Subject: Re: null string concatenation

Hi Ito,

thanks for taking the time to look into it.

Ito Kazumitsu wrote:
Hi,

With reference to the bug:
http://www.kaffe.org/pipermail/kaffe/2003-November/044458.html

I suggest the following patch:

--- kopi-2.1B/src/kjc/JCompoundAssignmentExpression.java 2002-07-16
03:53:32.000000000 +0900
+++ test/JCompoundAssignmentExpression.java 2003-11-25 19:26:58.000000000
+0900
@@ -239,6 +239,13 @@
if (oper == OPE_PLUS && type.equals(factory.createReferenceType(TypeFactory.RFT_STRING))) {
// left.genCode(context, false);
+ /* Isn't it stupid to call String.valueOf(String) ?
+ * But we must do this because it may be null.
+ */
+ code.plantMethodRefInstruction(opc_invokestatic,
+ "java/lang/String",
+ "valueOf",
+ "(Ljava/lang/Object;)Ljava/lang/String;");
right.genCode(context, false);
if (!right.getType(factory).isReference()) {
code.plantMethodRefInstruction(opc_invokestatic,


By the way, the bytecode which JCompoundAssignmentExpression.java generates
looks quite different from the bytecode produced by gcj or Sun's javac.
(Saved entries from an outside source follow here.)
Paper: PMC9264913
Source: Rummagene, which extracts columns of genes from supplementary tables. Genes are given as human symbols even where the study used another organism, and not in the table's order.

Column: cancers-14-03159.nxml--Unnamed_0
Genes (17): ADGRA2 ATRX BRCA1 CDK4 CDKN2B CREBBP ERBB2 FAT1 FGFR1 FRS2 KMT2C MAP2K4 MDM2 PALB2 PTEN RB1 ZNF703
Gene lists read by software from the paper's tables and supplementary files (Rummagene). Names were converted to human gene symbols, whatever the organism studied; row order is not kept.

Genes (7): C5, C3, C9, C4A, C7, C6, C2
Column: antioxidants-06-00013.nxml--Compound
Caption: The structures of the organoselenium compounds 1–4 and organotellurium compounds 5–9 are shown in **Table 1**  Structure and origin of tested compoundsC1C2C3C4C5C6C7C8C9

Paper: PMC5384176
Paper: PMC8829121
Gene lists read by software from the paper's tables and supplementary files (Rummagene). Names were converted to human gene symbols, whatever the organism studied; row order is not kept.

Column: Table2.DOCX-0-Gene
Caption: Click here for additional data file
Genes (237): PCSK1N, TCF7L1, PIANP, ADARB2, APBB1IP, ZNF683, PNOC, DPPA4, ADGRG5, GABRQ, PGA3, SLC15A1, VIL1, FGL2, OMD, IGDCC3, DOCK2, P2RY12, DAPL1, SFRP4, HES4, CCR2, ALOX5AP, MT1H, GPR34, GAPT, LYZ, SLC5A1, ITGAM, SDK2, DDX25, FLRT1, DACT2, CYP4B1, IL21R, ST8SIA3, GALR2, CD84, SMTNL2, SLAMF7, STUM, PLD4, MSI1, KCNN1, SLC29A4, FCGR2B, CPNE7, TFEC, GPR82, PIK3CG, ZBED2, LRG1, CNIH2, COL8A1, SIX3, MT1G, NR5A1, ARHGAP15, MAPK4, HPCAL4, KIF1A, PCDHA10, TMSB15A, SLC7A3, LAMA1, PPP2R2C, SPRR1B, SAMD11, OPRK1, CX3CR1, TRIM61, KCNA6, AGR2, SGSM1, GPC2, ADAMDEC1, FST, ALPL, RTBDN, KCNF1, CXCL9, SOX3, OLFM2, MMP28, PTPN22, FGF17, SERPINB7, VAX2, SCIMP, SFTPB, EVI2A, TUBB2A, HPGDS, LY6G6C, LMX1B, NXF2, RND2, ELOVL4, IGLON5, CHGA, PCYT1B, SOX11, SLC10A4, SCUBE3, GSC, CYP1A2, PHF21B, PTPRC, ATP1B2, SIX2, TLR7, GLI1, PCDH15, BTBD17, ITGBL1, CBX2, ALOX12B, TMPRSS2, GPT, RSPO1, INA, CELF3, TMEM52B, BHMT2, PYY, ECEL1, CRTAM, LCN2, RRAD, PLA2G3, FZD2, CYP2W1, MT1A, MT1M, SRSF12, VNN1, LHX2, GFRA3, EVI2B, IGSF21, HAPLN4, SNCG, GABRA3, TMED7-TICAM2, CXCL11, SLPI, UPK2, COL25A1, THBS4, EMILIN3, LILRA2, EDN3, TGM1, MLC1, SLC28A3, PDZK1IP1, BRSK2, DPF1, DISP3, NKAIN1, TMEM178A, OR1N1, SLC34A2, KCNG3, DDIT4L, CRISP3, KCNG1, CTSE, CSMD1, NPTX2, P2RY13, TLR10, C3AR1, SIGLEC8, TBX1, OLR1, KIRREL2, COCH, TAGAP, ELAVL3, IGF2BP1, MT1E, CD1E, CSF1R, ST8SIA2, SCT, FFAR4, PAX2, FCGBP, SNCB, PI3, FCGR2C, RIPPLY3, FCGR3A, SH3GL3, IP6K3, SLCO2B1, POF1B, ODAD3, DHRS9, CCR5, TREM2, FREM2, CCR4, EPYC, SELENOV, ADIRF, ADAMTS19, SLC17A7, CELF5, COL10A1, CEL, RASSF10, CHIT1, TBX4, TMSB15B, DPYSL5, SIRPB2, CLDN16, BTK, HTR1D, CRLF1, GLT1D1, TUBB2B, APOC2, GPC3, AADAT, GRIK4, FSD1, CPT1C, GALP, TMEM59L, CYBB, CD300LF, ADORA3, AQP9, GRIK3
Paper: PMC7000380 (part 1 of 2)
Gene lists read by software from the paper's tables and supplementary files (Rummagene). Names were converted to human gene symbols, whatever the organism studied; row order is not kept.

Column: Table_4.XLSX-sheet1-Unnamed_3
Caption: cancer prognosis, Frequently occurred COME events (occurred in at least 3 distinct cancer types, **Supplementary Table S4**)  Click here for additional data file
Genes (979): A2ML1, ABCE1, ABCF2, ABO, ABRACL, ABTB3, ACAT2, ACKR2, ACOT8, ACSL6, ACTB, ACTG1, ACTN1, ACTR3, ADAM8, ADAMTS4, AGL, AGPAT1, AGPS, AHCYL2, AK1, AK2, AKR1B1, ALG14, ALG3, ALPL, ALYREF, ANKRD22, ANKRD9, ANLN, ANO1, ANXA1, ANXA3, APLNR, APOL3, APOO, APRT, ARAF, AREG, ARF3, ARG1, ARG2, ARHGAP4, ARHGEF39, ARID3A, ARL1, ARL8B, ARPC4, ARPP19, ARRB1, ASF1B, ASPM, ASS1, ATXN7L1, AURKA, AURKB, AVEN, AVIL, B3GALNT2, B3GLCT, B3GNT8, B4GALT5, BACE2, BAG3, BAIAP2L1, BAK1, BASP1, BCAM, BCL2A1, BCL2L11, BCL3, BDKRB2, BIN1, BIRC5, BLOC1S2, BMP7, BNC1, BPNT2, BRCA1, BRINP1, BRMS1, BUB1, BUB1B, BZW1, C1GALT1, C1QTNF6, C2CD2L, CALCRL, CALM2, CALM3, CAPG, CAPN1, CARHSP1, CARNMT1, CASP14, CASP3, CASP4, CBX2, CCDC141, CCDC167, CCL11, CCL2, CCL20, CCL21, CCL8, CCNA2, CCNB1, CCNB2, CCNE2, CCNYL1, CCR1, CCT5, CCT6A, CD14, CD27, CD320, CD38, CD40, CD47, CD68, CD69, CDA, CDC20, CDC26, CDC34, CDC42EP3, CDCA2, CDCA3, CDCA8, CDCP1, CDH3, CDK1, CDK17, CDKN3, CDV3, CELF1, CEMIP2, CENPA, CENPE, CENPF, CENPI, CENPK, CENPN, CENPT, CENPW, CEP19, CEP55, CEP78, CEP83, CFL1, CHEK2, CHI3L1, CHORDC1, CHTF18, CISD2, CITED4, CKAP2, CKAP2L, CKB, CKMT1A, CKS2, CLCA2, CLCF1, CLEC12A, CLSPN, CNFN, CNN2, CNN3, COL27A1, COL4A1, COL8A1, COMP, COMTD1, CORO1A, CORO2A, COTL1, CP, CPEB2, CPXM2, CRABP1, CRELD2, CRYL1, CSE1L, CSF3, CSF3R, CSRP2, CSTB, CTBP2, CTH, CTHRC1, CTPS1, CTSA, CTSL, CWH43, CXCL2, CXCL3, CXCL5, CXCL8, CXCR1, CYB5B, CYCS, CYP27B1, CYP3A4, CYP51A1, CYRIB, CYTIP, DACT2, DAPK1, DBNL, DCBLD1, DCBLD2, DCTPP1, DDIAS, DDX39A, DDX3X, DENND2C, DENR, DESI2, DFFA, DGAT1, DIAPH3, DLGAP5, DLX4, DNAAF11, DNAJA1, DNAJB1, DNAJB11, DNAJB6, DNAJC15, DNAJC25, DNASE1L1, DSC2, DSEL, DSG3, DTL, DTYMK, DUSP18, DUSP2, DYNLL1, DYRK3, E2F8, EAF2, ECE2, ECT2, EFL1, EHBP1L1, EHD1, EIF2AK2, EIF4E, EIF5A, EIF6, ELF3, ELF4, ELL2, ELOVL5, EN1, ENAH, ENG, ENO1, ENTPD3, ENY2, EPHA2, EPSTI1, ERCC6L, EREG, ERO1A, ESCO2, ESM1, ESPL1, ETF1, ETHE1, EXTL3, EZH2, FABP3, FABP4, FADS1, FADS2, FADS3, FAM110A, FAM111B, FAM162A, FAM20B, FAM32A, FAM89A, FAM8A1, FANCD2, FARSA, FBL, FBLIM1, FCGR3A, FCN1, FDFT1, FDPS, FEN1, FERMT1, FGFR1OP2, FHL2, FHL3, FKBP10, FKBP11, FLT4, FMNL2, FNDC1, FOS, FOSL1, FOXF1, FPGS, FSCN1, FUNDC1, FXYD5, FYB1, G3BP1, GAL, GALNT3, GAPDH, GARS1, GBE1, GCH1, GDPGP1, GEMIN5, GFM2, GFRA2, GGCT, GGCX, GINS2, GJA1, GJB2, GJB6, GK, GLO1, GNA12, GNA15, GNG12, GNG5, GOLT1B, GOT2, GPC1, GPR15LG, GPR171, GPR18, GPR65, GPR68, GPRC5A, GPSM2, GPT2, GPX1, GPX7, GRB2, GRN, GRP, GSPT1, GSTM1, GSTP1, GTSE1, GUSB, GYS1, H2AC11, H2AC6, H2AZ1, HAS3, HAUS1, HAUS7, HBEGF, HCK, HDAC1, HELLS, HIF1A, HIKESHI, HJURP, HK2, HMGB3, HMGCS1, HMMR, HMOX2, HNRNPA3, HPRT1, HS3ST1, HSD17B2, HSP90B1, HSPA4L, HSPA5, HSPA8, HSPBP1, HSPD1, HSPE1, HSPH1, HYAL1, HYCC1, IDH3A, IDI1, IER3, IGF1, IGFBP2, IGFBP4, IGFL1, IGSF3, IL17F, IL18, IL1A, IL1B, IL1RN, IL21R, IL2RG, IL33, IL36A, IL6, IMPDH1, INHBA, INPP1, INPP4B, INTS6, IQGAP3, IREB2, IRF4, IRF6, IRF7, ISG20, ISG20L2, ISYNA1, ITGB6, IVL, IVNS1ABP, JMJD6, JPT1, JUNB, KCTD1, KDR, KIF11, KIF15, KIF20A, KIF22, KIF2C, KIF4A, KIFC1, KLC1, KLF5, KLHL11, KLHL40, KLK10, KNL1, KPNA2, KRT14, KRT17, KRT5, KRT6A, KRT6B, LAD1, LAGE3, LDHA, LDLR, LEO1, LGALS1, LIMA1, LIMS1, LIPG, LLGL1, LMNA, LMNB1, LMNB2, LMTK3, LNX2, LOXL2, LPAR3, LPCAT1, LPO, LRP12, LRRC45, LRRC59, LRRC8A, LSM12, LXN, LY9, LYAR, LYN, LYPLA1, LYZL1, MANF, MAP4K4, MAP7D1, MAPK14, MAPK6, MAPK8IP1, MAPKAPK3, MAPRE1, MARCKS, MARCKSL1, MARS2, MAST2, MBD2, MCM10, MCM2, MCM3, MCM4, MCM5, MCM6, MCMBP, MCUB, MDFI, ME2, ME3, MED28, MELK, MEOX1, MEX3D, MIB1, MICALL1, MID1, MIF, MIS12, MIS18A, MIS18BP1, MIX23, MKI67, MKRN1, MME, MMP1, MMP12, MMP19, MMP28, MMP3, MMP9, MND1, MOB1A, MOCOS, MOV10, MPZL2, MRC2, MRPL12, MRPL17, MRPL55, MRPS10, MRPS12, MRPS17, MRPS25, MSN, MST1R, MT-ND6, MTFR2, MTHFD1L, MTREX, MTRF1, MVD, MVK, MVP, MYBBP1A, MYBL2, MYH9, MYL6B, MYO1B, MYO5A, MZB1, NAA15, NAA50, NACC2, NANP, NCAPG, NCAPH, NDC80, NDRG1, NDUFB2, NDUFC1, NECTIN1, NGF, NGLY1, NHERF1, NIP7, NKG7, NME1, NME2, NOCT, NOL6, NOLC1, NOP10, NOP56, NOP9, NOS3, NPM1, NPM3, NQO2, NR4A1, NR4A3, NREP, NRG1, NSD2, NSDHL, NT5DC2, NTMT1, NUCB2, NUDT21, NUDT5, NUF2, NUP50, NUP93, NUSAP1, NUTF2, NXT1, OAZ1, ODC1, OOEP, OPTN, ORAI2, ORC1, OSBPL3, OSTN, OTUB1, OTUB2, OTULIN, OVOL2, P2RX5, P2RY2, P3H4, P4HB, PA2G4, PAICS, PARPBP, PBK, PBX3, PCLAF, PCSK5, PDE4B, PDIA4, PDLIM5, PDPN, PDXK, PEX11A, PFKP, PFN1, PGAM1, PGF, PGK1, PGM3, PHLDA1, PHLDA2, PI3, PILRA, PINX1, PIP4K2A, PITX1, PKM, PKMYT1, PKP1, PKP2, PLA2G4A, PLAU, PLAUR, PLD1, PLEK, PLEKHA4, PLIN3, PLK1, PLK2, PLPP2, PLVAP, PMVK, PNO1, POGLUT2, POLD1, POLQ, POLR1D, POLR3B, POLR3G, POLRMT, POU2AF1, PPA1, PPAN, PPARD, PPIC, PPIF, PPIL1, PPIL3, PPM1G, PPP1R18, PPP2R1B, PPP2R2B, PRC1, PREX1, PRKAG2, PRKAR1A, PRMT3, PRSS12, PRSS23, PRSS35, PRUNE1, PRXL2A, PSAT1, PSMG2, PSRC1, PSTPIP2, PTAFR, PTGFRN, PTGS2, PTHLH, PTPRE, PTPRR, PTTG1, PVR, PYCARD, PYCR1, PYGL, PYM1, RAB10, RAB20, RACGAP1, RAD51, RAD51AP1, RAN, RANBP6, RAP1B, RAP1GDS1, RAP2B, RARRES1, RCC2, RCOR1, RECQL4, REXO2, RFK, RFX5, RGS4, RHCG, RHNO1, RHOA, RHOC, RHOD, RHOQ, RNASEL, RND1, RNF122, RNF126, RNF19B, RNF38, RNH1, RPL22L1, RPP21, RPS6KA1, RPS6KA4, RRAS2, RRM2, RRP15, RSL1D1, RTCB, RTN2, RTN4RL2, RUBCNL, RUVBL1, S100A10, S100A11, S100A12, S100A14, S100A16, S100A2, S100A5, S100A8, S100A9, SACK1A, SAMD9, SAP30, SAPCD2, SAR1A, SAR1B, SAT1, SBNO2, SCD, SCLY, SCN1B, SCNN1D, SDC4, SDF2L1, SEC23A, SELE, SELL, SELP, SEPHS1, SEPTIN10, SEPTIN8, SERF1A, SERP1, SERPINB1, SERPINB4, SERPINB5, SERPINE1, SERTM1, SEZ6, SFN, SGK1, SGO1, SH2D2A, SHCBP1, SHISA5, SHMT2, SIGLEC10, SIPA1L2, SIX2, SKA1, SKA3, SLA, SLAMF7, SLC16A1, SLC17A7, SLC17A9, SLC19A1, SLC1A4, SLC20A1, SLC25A25, SLC26A6, SLC2A1, SLC35C1, SLC35D2, SLC35E3, SLC35F6, SLC38A7, SLC41A1, SLC43A3, SLC4A7, SLC66A2, SLC6A6, SLC6A8, SLC7A5, SLCO4A1, SMAGP, SMC2, SMIM8, SMN2, SMTNL2, SMYD2, SNAI1, SNAP29, SNRPD1, SNRPF, SNX10, SOD2, SPATA2L, SPC24, SPC25, SPDL1, SPINDOC, SQLE, SQOR, SRGAP1, SRI, SRPX, SRSF3, SSRP1, STAC, STAP2, STC2, STEAP1, STIL, STK10, STK39, STMN4, STRA6, STX3, SULF1, SURF6, SYN1, TACC3, TAF13, TAGLN2, TAX1BP3, TBC1D30, TBC1D7, TBC1D8B, TCAF2, TCN1, TCP1, TDP1, TENM2, TENT2, TFPI, TFPI2, TFRC, TGM1, TGM2, TGM3, THBS2, THBS4, TIMELESS, TIMM22, TIMM8A, TK1, TLR2, TM4SF18, TM4SF5, TMED10, TMED7, TMEM100, TMEM120A, TMEM126A, TMEM14A, TMEM158, TMEM171, TMEM190, TMEM263, TMEM40, TMEM45B, TMEM79, TMOD3, TMPRSS4, TMSB10, TMSB4X, TMX3, TNF, TNFAIP3, TNFRSF10D, TNFRSF12A, TNNC1, TOP1, TOP2A, TOR1AIP2, TPD52, TPGS2, TPI1, TPM3, TPM4, TPMT, TPST2, TPX2, TRA2B, TRAF3, TRAF5, TRAPPC2, TRIB3, TRIM34, TRIP13, TROAP, TRPV3, TRUB1, TSC22D1, TSC22D2, TSPAN11, TSPAN17, TTK, TTR, TTYH2, TUBA1B, TUBA1C, TUBB, TUBB2A, TUBB3, TWF2, TXN, TXNDC17, UBAP1, UBE2C, UBE2G2, UBE2N, UBE2S, UBE2V2, UBFD1, UGDH, UGP2, UHRF1, UPP1, UQCR11, URB2, UTP4, VASP, VEGFA, VLDLR, VNN2, VPREB1, VPREB3, VSNL1, WDR36, WDR77, WNT10A, WNT5B, WWTR1, YKT6, YWHAQ, YWHAZ, ZC3H12A, ZNF185, ZNF207, ZNF217, ZNF296, ZNF706, ZNRD2, ZYG11B
Column: 41598_2022_17111_MOESM1_ESM.xlsx-UP_M1-symbol
Caption: that good quality libraries with an average size of 7.7 million reads (S2 = **1**)  Supplementary Information 1
Paper: PMC10778230
Source: Rummagene, which extracts columns of genes from supplementary tables. Genes are given as human symbols even where the study used another organism, and not in the table's order.

Column: ijn-19-155.nxml--Gene_Name
Caption: connectivity. Other proteins with notable connectivity included ATP5F1B, VDAC1, and MRPS7 (ATP5F1B-MRPS7: same degree). **Table 1**  Topological Information of the 25 Differentially Expressed Proteins with the Highest Connectivity DegreeCYCSOXA1LSOD2HSPD1ATP5F1ATOMM40ALBMRPL3MRPL2MRPL17ATP5F1BVDAC1MRPS7APOEHSPA9FN1MRPL20EGFRPLGRPS27AMRPL32APOBMRPL58KNG1CCND1
Genes (25): RPS27A, TOMM40, KNG1, ATP5F1B, MRPL2, MRPL3, PLG, APOE, VDAC1, ATP5F1A, CYCS, HSPD1, MRPS7, APOB, MRPL32, ALB, MRPL58, CCND1, SOD2, EGFR, OXA1L, FN1, MRPL17, MRPL20, HSPA9
Gene lists read by software from the paper's tables and supplementary files (Rummagene). Names were converted to human gene symbols, whatever the organism studied; row order is not kept.

Genes (23): PTGS2, ANXA1, CXCL8, CCL2, IL7R, ALOXE3, ALOX12, KRT4, SOCS3, IL1B, CRISP3, CD36, PTGS1, CXCL2, CCN1, COL11A1, IL1A, IL1RN, CXCL1, SERPINB1, KRT2, IL6, CEACAM1
Column: v1.xml-Table_2-Gene_Symble

Paper: PMC3513699
Column: 41467_2022_32567_MOESM6_ESM.xlsx-overlap-overlap_-_cluster_2
Caption: between AB1 and Renca was performed for cluster 1 (a), cluster 2 (b), cluster **3**  Supplementary Data 3
Genes (242): ABCB9, ACSBG1, ACSS1, ADAM19, AHRR, ARHGEF1, ARHGEF6, ARMC3, ARMC7, ASRGL1, ATCAY, ATP13A2, ATP2B2, ATP6V1G2, AVPR2, B3GALT5, BCL11B, CARMIL2, CBFA2T3, CCDC148, CCDC30, CCDC92, CCL5, CCR8, CD101, CD2, CD22, CD226, CD247, CD27, CD28, CD300A, CD3D, CD3E, CD3G, CD4, CD40LG, CD6, CD79B, CD84, CD8A, CD8B, CD96, CERS4, CIB2, CLEC1B, COL20A1, COLQ, COMP, CPNE7, CRACR2A, CRMP1, CRTAM, CTLA4, CXCL13, CXCR3, CXCR4, CXCR5, CXCR6, DAPK2, DGKZ, DKKL1, DLGAP3, DNAI7, DSCAM, ETNK2, FABP5, FADS6, FAHD2A, FAM107B, FAM117A, FAM124B, FAM222A, FAM78A, FASLG, FBXW10, FCRL1, FFAR1, FRMPD1, GABBR2, GALNT6, GARIN3, GIMAP1, GIMAP4, GIMAP5, GIMAP6, GIMAP7, GIMAP8, GNG2, GNPDA2, GPR160, GPR162, GPR174, GPR68, GPRIN3, GRAMD1B, GRAP, GZMK, HCN3, HCST, HEATR9, HOOK1, HVCN1, ICOS, IFITM10, IGSF9B, IKZF3, IKZF4, IL12A, IL18R1, IL21, IL27RA, IL9R, ILDR1, INPP4B, INSM1, IRAG2, ITK, JAKMIP1, KCNA2, KCNIP2, KCNJ10, KDM4D, KLK8, KLRC1, KLRC2, KLRC3, KLRD1, KNDC1, KSR1, KSR2, LAG3, LAT, LCK, LEF1, LFNG, LTB, LTK, LY9, LZTS1, MANEAL, MBP, MCOLN3, MFNG, MINK1, MMEL1, MYO3B, NCALD, NCOR2, NDNF, NINJ1, NMB, NPHS2, NRN1, NTNG2, NTRK3, NYX, OPRD1, ORAI2, PDCD1, PDE4D, PIGZ, PLA2G2D, PLXNC1, PPFIBP2, PPM1N, PPP1R16B, PPP2R2C, PREX1, PRKAR1B, PRKCH, PRKCQ, PRKCZ, PRRT1, PSD2, PTPRCAP, QPRT, RAB11FIP4, RAB26, RAB37, RAB39B, RABGAP1L, RASAL3, RASGEF1A, RASGRF2, RBL2, RFTN1, RGS10, RGS16, RGS3, RILPL2, RIMKLA, RIMS3, RNF186, RYR3, SAP25, SCG5, SCN11A, SCN2B, SDCBP2, SGSH, SH2D2A, SIDT1, SIT1, SLAIN1, SLAMF1, SLC17A6, SLC1A2, SLC22A15, SLC2A3, SLC4A8, SMIM10L2A, SNAI3, SORT1, SPEF2, SPIC, ST14, STAP1, STKLD1, SUSD3, SYTL1, TBX21, TCF7, TESC, TG, THSD7B, THY1, TKTL1, TMC8, TMEM163, TNFRSF18, TNFSF4, TOX, TOX2, TSPAN32, TTC16, UBASH3A, UBXN11, WSCD2, ZAP70, ZDHHC18, ZPBP

Column: 41467_2022_32567_MOESM6_ESM.xlsx-overlap-overlap_-_cluster_3
Caption: between AB1 and Renca was performed for cluster 1 (a), cluster 2 (b), cluster **3**  Supplementary Data 3
Genes (282): ACOT6, ACSM3, ACSS3, ADAMTSL3, ADAMTSL5, ADARB1, ADGRA3, ADGRG2, ADGRL2, ADGRL3, ADH7, AGBL2, ALDH1L2, ANK3, ANKS1B, ANLN, AOX1, ARHGAP24, ARHGEF17, ARHGEF19, ASNS, ASPA, ATF5, BAIAP2L1, BCAT1, BICD1, BMPR1A, BNC2, BOK, CALD1, CAMK2N2, CAPS2, CAV2, CC2D2A, CCDC120, CCDC136, CCDC170, CCDC68, CCND1, CDC42BPA, CDH2, CDKL5, CFAP69, CGNL1, CHAC1, CLCA1, CNTNAP1, COL11A1, COL13A1, COL4A5, CPE, CPNE8, CRABP1, CRYZ, CTF1, CTH, CTNNAL1, CTTN, CX3CR1, CYP2U1, DCBLD2, DDR2, DHRS9, DKK2, DLG5, DMWD, DNAI3, DNAJC22, DNAL1, DNM1, DPF1, DYRK4, DZIP1L, ECHDC3, EDIL3, EFEMP1, EFNA4, EFNA5, EMP1, EMP2, EMX2, EPB41L1, EPHA2, EPHX1, EPN2, EPS8L2, ERBB2, ETV1, ETV4, EVA1C, EVC, EVC2, FAH, FAM171A2, FAT1, FBLIM1, FDPS, FEZ1, FHIP1A, FLNC, FOXF1, FOXL1, FRK, FSD1L, FSTL3, GAP43, GCHFR, GLIS2, GLT8D2, GREB1, GSS, GSTM2, GSTO2, GULP1, HIPK4, HOXA10, HOXA11, HOXA2, HOXA3, HOXA5, HOXA6, HOXA7, HOXA9, HOXB5, HOXB7, HOXC10, HOXC5, HOXD10, HOXD11, HSD17B7, ICA1L, IFT56, IGF2BP1, IGF2BP2, IGFBP6, IGSF10, IL11, IL17RC, IRAG1, ISLR2, ITGB5, JRK, KANK1, KANK2, KCNK2, KCTD15, KIRREL1, KLC3, LGR6, LMO1, LMO7, LRRC27, LRRC8E, LTBP1, LTBP4, LUZP4, LYNX1, MAGED1, MAOA, MAP6, MECOM, MGST2, MLPH, MMP28, MPDZ, MPZL1, MTCL1, MTMR11, MXRA8, MYBL1, NAV3, NCKAP1, NDST3, NEDD4, NHSL1, NOL3, NQO1, NTN4, NUMBL, P3H4, PAK3, PAM, PARD3, PARVA, PBX1, PCDH10, PCDHGC5, PCOLCE, PDLIM7, PDZD7, PHLDA3, PIR, PKD2, PLAG1, PLCB1, PLCD3, PLCH1, PLEKHH3, PLOD2, PLS3, PLXNA3, PPFIBP1, PPP1R13L, PRKG2, PRRG4, PSD3, PTGFR, PTGR1, PTGS1, PTPN14, RAET1E, RASL11B, RDH10, RGL3, RHBDF1, RHOBTB3, RHOC, RHOD, RNF207, ROR2, RTKN, RXFP3, SAMD4A, SARDH, SCHIP1, SCRN1, SERTAD4, SGCD, SH2D4A, SH3D19, SH3GL3, SHOX2, SIX4, SLC1A4, SLC30A4, SLC35E4, SLC5A3, SLC6A9, SPAG4, SPHK1, SPIRE2, SPP1, SQLE, SSPN, STK36, STMN2, STON1, STXBP4, SYDE2, SYNE2, TCTN2, TEAD1, TEAD2, TENM3, THPO, THSD4, TJP1, TLE2, TLE6, TMEM151A, TMEM184A, TMEM53, TOM1L1, TRIB3, TRIM66, TRPC1, TTC23, TWIST2, UNC13C, USP54, VANGL1, VEGFD, VLDLR, WASF1, WDR35, WLS, WNK4, WNT10A, WNT9A, WWTR1, YES1, ZC3HAV1L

The
former uses String.concat and the latter uses StringBuffer for string
concatenation. Which is better?

I'd say that StringBuffer is better in general, if it can be used in multiple '+' invocations, without creating temporary Sting objects. You only need to allocate the buffer once per expression.

It may be possible to optimise it further by using a single StringBuffer per method employing '+' on Strings, and clearing it before each expression using + on Strings.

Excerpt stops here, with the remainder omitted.